Using the material below, copy every line where "MPoLII" appears.

____ Excerpted data

5414. PAS chr2-1 0466 M8 GLNG Golgi N linked glycosylation I sec Och1p complex (PAS_chr2-1_0466_GLNG_Golgi_N_linked_glycosylation_I_sec_Och1p_complex)
   GDP-D-mannose + PAS_chr2-1_0466_M8 => GDP + PAS_chr2-1_0466_M8_GNG_G1  (Golgi)

5415. PAS chr2-1 0466 M8 GLNG Golgi N linked glycosylation II sec MPOLI complex (PAS_chr2-1_0466_GLNG_Golgi_N_linked_glycosylation_II_sec_MPOLI_complex)
   1.8 GDP-D-mannose + PAS_chr2-1_0466_M8_GNG_G1 => 1.8 GDP + PAS_chr2-1_0466_M8_GNG_G2  (Golgi)

5416. PAS chr2-1 0466 M8 GLNG Golgi N linked glycosylation III sec MPoLII complex (PAS_chr2-1_0466_GLNG_Golgi_N_linked_glycosylation_III_sec_MPoLII_complex)
   6 GDP-D-mannose + PAS_chr2-1_0466_M8_GNG_G2 => 6 GDP + PAS_chr2-1_0466_M8_GNG_G3  (Golgi)

5417. PAS chr2-1 0466 M8 GLNG Golgi N linked glycosylation II sec Mnn2pA complex (PAS_chr2-1_0466_GLNG_Golgi_N_linked_glycosylation_II_sec_Mnn2pA_complex)
   0.2 GDP-D-mannose + PAS_chr2-1_0466_M8_GNG_G3 => 0.2 GDP + PAS_chr2-1_0466_M8_GNG_G4  (Golgi)

5418. PAS_chr2-1_0466_M8_GNG_G4 Mature (PAS_chr2-1_0466_Mature)
   PAS_chr2-1_0466_M8_GNG_G4 => PAS_chr2-1_0466_M8_GNG_G4_mature  (Golgi)

5419. PAS chr2-1 0466 M8 GLNG Golgi N linked glycosylation II sec Mnn2pB complex (PAS_chr2-1_0466_GLNG_Golgi_N_linked_glycosylation_II_sec_Mnn2pB_complex)
   0.2 GDP-D-mannose + PAS_chr2-1_0466_M8_GNG_G3 => 0.2 GDP + PAS_chr2-1_0466_M8_GNG_G4  (Golgi)

5420. PAS chr2-1 0466 M8 GLNG Golgi N linked glycosylation II sec Mnn2pC complex (PAS_chr2-1_0466_GLNG_Golgi_N_linked_glycosylation_II_sec_Mnn2pC_complex)
   0.2 GDP-D-mannose + PAS_chr2-1_0466_M8_GNG_G3 => 0.2 GDP + PAS_chr2-1_0466_M8_GNG_G4  (Golgi)

5421. PAS_chr2-1_0489_degradation_misfolding_c
   PAS_chr2-1_0489_misfolding => PAS_chr2-1_0489_subunit  (cytoplasm)

5422. r_PAS_chr2-1_0489_subunit_degradation
   685 H2O + 685 ATP + PAS_chr2-1_0489_subunit => 685 H+ + 685 Phosphate + 17 L-Glutamine + 22 L-Glutamate + 685 ADP + 16 L-Methionine + 40 L-Serine + 37 L-Alanine + 15 L-Aspartate + 50 Glycine + 22 L-Asparagine + 16 L-Arginine + 5 L-Tryptophan + 38 L-Phenylalanine + 21 L-Lysine + 10 L-Tyrosine + 35 L-Threonine + 5 L-Cysteine + 49 L-Leucine + 10 L-Histidine + 45 L-Valine + 17 L-Proline + 58 L-Isoleucine  (cytoplasm)

5423. PAS chr2-1 0489 OG M1 M8 GLNG Golgi N linked glycosylation I sec Och1p complex (PAS_chr2-1_0489_GLNG_Golgi_N_linked_glycosylation_I_sec_Och1p_complex)
   GDP-D-mannose + PAS_chr2-1_0489_OG_M1_M8 => GDP + PAS_chr2-1_0489_OG_M1_M8_GNG_G1  (Golgi)

5424. PAS chr2-1 0489 OG M1 M8 GLNG Golgi N linked glycosylation II sec MPOLI complex (PAS_chr2-1_0489_GLNG_Golgi_N_linked_glycosylation_II_sec_MPOLI_complex)
   1.8 GDP-D-mannose + PAS_chr2-1_0489_OG_M1_M8_GNG_G1 => 1.8 GDP + PAS_chr2-1_0489_OG_M1_M8_GNG_G2  (Golgi)

5425. PAS chr2-1 0489 OG M1 M8 GLNG Golgi N linked glycosylation III sec MPoLII complex (PAS_chr2-1_0489_GLNG_Golgi_N_linked_glycosylation_III_sec_MPoLII_complex)
   6 GDP-D-mannose + PAS_chr2-1_0489_OG_M1_M8_GNG_G2 => 6 GDP + PAS_chr2-1_0489_OG_M1_M8_GNG_G3  (Golgi)

5426. PAS chr2-1 0489 OG M1 M8 GLNG Golgi N linked glycosylation II sec Mnn2pA complex (PAS_chr2-1_0489_GLNG_Golgi_N_linked_glycosylation_II_sec_Mnn2pA_complex)
   0.2 GDP-D-mannose + PAS_chr2-1_0489_OG_M1_M8_GNG_G3 => 0.2 GDP + PAS_chr2-1_0489_OG_M1_M8_GNG_G4  (Golgi)

5427. PAS chr2-1 0489 OG M1 M8 GNG G4 GLOG Golgi O linked manosylation I sec KTR complex (PAS_chr2-1_0489_GLOG_Golgi_O_linked_manosylation_I_sec_KTR_complex)
   2 GDP-D-mannose + PAS_chr2-1_0489_OG_M1_M8_GNG_G4 => 2 GDP + PAS_chr2-1_0489_OG_M1_M8_GNG_G4_GOG_G1  (Golgi)

5428. PAS_chr2-1_0489_OG_M1_M8_GNG_G4_GOG_G1 Mature (PAS_chr2-1_0489_Mature)
   PAS_chr2-1_0489_OG_M1_M8_GNG_G4_GOG_G1 => PAS_chr2-1_0489_OG_M1_M8_GNG_G4_GOG_G1_mature  (Golgi)

5429. PAS chr2-1 0489 OG M1 M8 GLNG Golgi N linked glycosylation II sec Mnn2pB complex (PAS_chr2-1_0489_GLNG_Golgi_N_linked_glycosylation_II_sec_Mnn2pB_complex)
   0.2 GDP-D-mannose + PAS_chr2-1_0489_OG_M1_M8_GNG_G3 => 0.2 GDP + PAS_chr2-1_0489_OG_M1_M8_GNG_G4  (Golgi)

5430. PAS chr2-1 0489 OG M1 M8 GLNG Golgi N linked glycosylation II sec Mnn2pC complex (PAS_chr2-1_0489_GLNG_Golgi_N_linked_glycosylation_II_sec_Mnn2pC_complex)
   0.2 GDP-D-mannose + PAS_chr2-1_0489_OG_M1_M8_GNG_G3 => 0.2 GDP + PAS_chr2-1_0489_OG_M1_M8_GNG_G4  (Golgi)

5431. PAS_chr2-1_0498_degradation_misfolding_c
   PAS_chr2-1_0498_misfolding => PAS_chr2-1_0498_subunit  (cytoplasm)

5432. r_PAS_chr2-1_0498_subunit_degradation
   709 H2O + 709 ATP + PAS_chr2-1_0498_subunit => 709 H+ + 709 Phosphate + 12 L-Glutamine + 23 L-Glutamate + 709 ADP + 9 L-Methionine + 44 L-Serine + 30 L-Alanine + 22 L-Aspartate + 36 Glycine + 23 L-Asparagine + 17 L-Arginine + 7 L-Tryptophan + 36 L-Phenylalanine + 26 L-Lysine + 24 L-Tyrosine + 19 L-Threonine + 3 L-Cysteine + 77 L-Leucine + 6 L-Histidine + 52 L-Valine + 27 L-Proline + 54 L-Isoleucine  (cytoplasm)

5433. PAS chr2-1 0498 M8 GLNG Golgi N linked glycosylation I sec Och1p complex (PAS_chr2-1_0498_GLNG_Golgi_N_linked_glycosylation_I_sec_Och1p_complex)
   GDP-D-mannose + PAS_chr2-1_0498_M8 => GDP + PAS_chr2-1_0498_M8_GNG_G1  (Golgi)

5434. PAS chr2-1 0498 M8 GLNG Golgi N linked glycosylation II sec MPOLI complex (PAS_chr2-1_0498_GLNG_Golgi_N_linked_glycosylation_II_sec_MPOLI_complex)
   1.8 GDP-D-mannose + PAS_chr2-1_0498_M8_GNG_G1 => 1.8 GDP + PAS_chr2-1_0498_M8_GNG_G2  (Golgi)

5435. PAS chr2-1 0498 M8 GLNG Golgi N linked glycosylation III sec MPoLII complex (PAS_chr2-1_0498_GLNG_Golgi_N_linked_glycosylation_III_sec_MPoLII_complex)
   6 GDP-D-mannose + PAS_chr2-1_0498_M8_GNG_G2 => 6 GDP + PAS_chr2-1_0498_M8_GNG_G3  (Golgi)

5436. PAS chr2-1 0498 M8 GLNG Golgi N linked glycosylation II sec Mnn2pA complex (PAS_chr2-1_0498_GLNG_Golgi_N_linked_glycosylation_II_sec_Mnn2pA_complex)
   0.2 GDP-D-mannose + PAS_chr2-1_0498_M8_GNG_G3 => 0.2 GDP + PAS_chr2-1_0498_M8_GNG_G4  (Golgi)

5437. PAS_chr2-1_0498_M8_GNG_G4 Mature (PAS_chr2-1_0498_Mature)
   PAS_chr2-1_0498_M8_GNG_G4 => PAS_chr2-1_0498_M8_GNG_G4_mature  (Golgi)

5438. PAS chr2-1 0498 M8 GLNG Golgi N linked glycosylation II sec Mnn2pB complex (PAS_chr2-1_0498_GLNG_Golgi_N_linked_glycosylation_II_sec_Mnn2pB_complex)
   0.2 GDP-D-mannose + PAS_chr2-1_0498_M8_GNG_G3 => 0.2 GDP + PAS_chr2-1_0498_M8_GNG_G4  (Golgi)

5439. PAS chr2-1 0498 M8 GLNG Golgi N linked glycosylation II sec Mnn2pC complex (PAS_chr2-1_0498_GLNG_Golgi_N_linked_glycosylation_II_sec_Mnn2pC_complex)
   0.2 GDP-D-mannose + PAS_chr2-1_0498_M8_GNG_G3 => 0.2 GDP + PAS_chr2-1_0498_M8_GNG_G4  (Golgi)

5440. PAS_chr2-1_0500 folding into n (PAS_chr2-1_0500_folding_n)
   PAS_chr2-1_0500_peptide => PAS_chr2-1_0500_folding  (nucleus)

5441. PAS_chr2-1_0500 Misfolding (PAS_chr2-1_0500_misfold_n)
   PAS_chr2-1_0500_folding => PAS_chr2-1_0500_misfolding  (nucleus)

5442. PAS_chr2-1_0500 Misfolding (PAS_chr2-1_0500_degradation_misfolding_n)
   PAS_chr2-1_0500_misfolding => PAS_chr2-1_0500_subunit  (nucleus)

5443. PAS_chr2-1_0506 folding into n (PAS_chr2-1_0506_folding_n)
   PAS_chr2-1_0506_peptide => PAS_chr2-1_0506_folding  (nucleus)

5444. PAS_chr2-1_0506 Misfolding (PAS_chr2-1_0506_misfold_n)
   PAS_chr2-1_0506_folding => PAS_chr2-1_0506_misfolding  (nucleus)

________

Response
5416. PAS chr2-1 0466 M8 GLNG Golgi N linked glycosylation III sec MPoLII complex (PAS_chr2-1_0466_GLNG_Golgi_N_linked_glycosylation_III_sec_MPoLII_complex)
5425. PAS chr2-1 0489 OG M1 M8 GLNG Golgi N linked glycosylation III sec MPoLII complex (PAS_chr2-1_0489_GLNG_Golgi_N_linked_glycosylation_III_sec_MPoLII_complex)
5435. PAS chr2-1 0498 M8 GLNG Golgi N linked glycosylation III sec MPoLII complex (PAS_chr2-1_0498_GLNG_Golgi_N_linked_glycosylation_III_sec_MPoLII_complex)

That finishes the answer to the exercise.